Yesterday, the House unveiled a draft outline of its $825 billion stimulus package, which included, among other things, some $76 billion over two years in energy-related projects, from weatherizing buildings to subsidizing renewable energy and battery research to building new transit lines. Nitty-gritty here. Note the whopping $11 billion for a smart grid, an investment that, if done right, could pay big dividends down the line. Environmental and clean-energy groups couldn't be happier, from what I can tell. To put things in perspective, even the Apollo Alliance, one of the major proponents of a gargantuan, moon-shot approach to greening the nation's energy supply, had only been praying for $50 billion worth of investment in the first year. (Mind you, we'll see what happens when the Senate gets done wrestling this sucker.)

Transit advocates, meanwhile, think more could be done. David Alpert of Greater Greater Washington observes that the package contains $30 billion for highways and $10 billion for mass transit.
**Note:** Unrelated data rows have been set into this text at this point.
A KEGG organism pathway
Organism: Aerococcus urinaeequi (Prokaryotes > Bacteria > Bacilli > Aerococcus)

## Reactions
  Oxaloacetate + Propanoyl-CoA <=> 2-Methylcitrate. 2-Methylcitrate + CoA <=> Propanoyl-CoA + Oxaloacetate + H2O (R00931, EC 2.3.3.5). Catalysed by 2-methylcitrate synthase: APT62_08760.
  2-Methylcitrate => (Z)-But-2-ene-1,2,3-tricarboxylate. 2-Methylcitrate <=> (Z)-But-2-ene-1,2,3-tricarboxylate + H2O (R04424, EC 4.2.1.79). Catalysed by 2-methylcitrate dehydratase: APT62_08770.
  Propanoyl phosphate <=> Propanoyl-CoA. Propanoyl-CoA + Orthophosphate <=> Propanoyl phosphate + CoA (R00921, EC 2.3.1.8). Catalysed by phosphate acetyltransferase: eutD (APT62_03830).
  2-Oxobutanoate <=> Propanoyl-CoA. 2-Oxobutanoate + CoA <=> Propanoyl-CoA + Formate (R06987, EC 2.3.1.54). Catalysed by formate C-acetyltransferase: APT62_03165.
  Enzyme N6-(dihydrolipoyl)lysine => Enzyme N6-(lipoyl)lysine. Enzyme N6-(dihydrolipoyl)lysine + NAD+ <=> Enzyme N6-(lipoyl)lysine + NADH + H+ (R07618, EC 1.8.1.4). Catalysed by dihydrolipoyl dehydrogenase: APT62_02635.
  Propanoate <=> Propanoyl phosphate. ATP + Propanoate <=> ADP + Propanoyl phosphate (R01353, EC 2.7.2.1). Catalysed by acetate kinase: APT62_06045.
  Acetyl-CoA => Malonyl-CoA. ATP + Acetyl-CoA + HCO3- <=> ADP + Orthophosphate + Malonyl-CoA (R00742, EC 6.4.1.2). Catalysed by acetyl-CoA carboxylase, biotin carboxylase subunit: APT62_05250; acetyl-CoA carboxylase carboxyl transferase subunit alpha: APT62_05240; acetyl-CoA carboxylase carboxyl transferase subunit beta: APT62_05245; acetyl-CoA carboxylase biotin carboxyl carrier protein: APT62_05260.
  2-Hydroxybutanoic acid <=> 2-Oxobutanoate. 2-Hydroxybutanoic acid + NAD+ <=> 2-Oxobutanoate + NADH + H+ (R01000, EC 1.1.1.27). Catalysed by L-lactate dehydrogenase: APT62_00330, APT62_08400.
  Glycerone phosphate => Methylglyoxal. Glycerone phosphate <=> Methylglyoxal + Orthophosphate (R01016, EC 4.2.3.3). Catalysed by methylglyoxal synthase: APT62_04135.
  Hydroxyacetone => Propane-1,2-diol. Propane-1,2-diol + NAD+ <=> Hydroxyacetone + NADH + H+ (R10717, EC 1.1.1.6). Catalysed by glycerol dehydrogenase: APT62_00740.
  (S)-Lactaldehyde <=> Methylglyoxal. (S)-Lactaldehyde + NAD+ <=> Methylglyoxal + NADH + H+ (R10715, EC 1.1.1.6). Catalysed by glycerol dehydrogenase: APT62_00740.

This pathway is Propanoate metabolism - Aerococcus urinaeequi.
KEGG pathway aui00640
Class: Metabolism > Carbohydrate metabolism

True, that's a departure from the status quo—normally 20 percent of federal transportation money goes toward transit—but that still leaves a vast array of backlogged transit projects and repairs around the country unfunded. For example, the House doled out $1.1 billion for intercity passenger rail, but the Transportation Department estimates that the Northeast Corridor alone has $10 billion worth of backlog. A few Democrats and green groups are pushing to change this—one concern is that the highway money goes toward repairs, rather than endless sprawl. I still think, though, that rejiggering all this transportation spending in a sustainable way might be better hashed out in this year's transportation reauthorization bill, rather than an economic-recovery plan whose main purpose is to create jobs as quickly as humanly possible.

P.S. The Washington Post reminds us that alternative-energy subsidies (which inevitably drag Congress into the unseemly business of picking winners and losers) are no substitute for a price on carbon. True, though plenty of items in the stimulus package—transit and grids, especially—are public goods that would need funding even if we had a cap or hefty tax on greenhouse-gas emissions.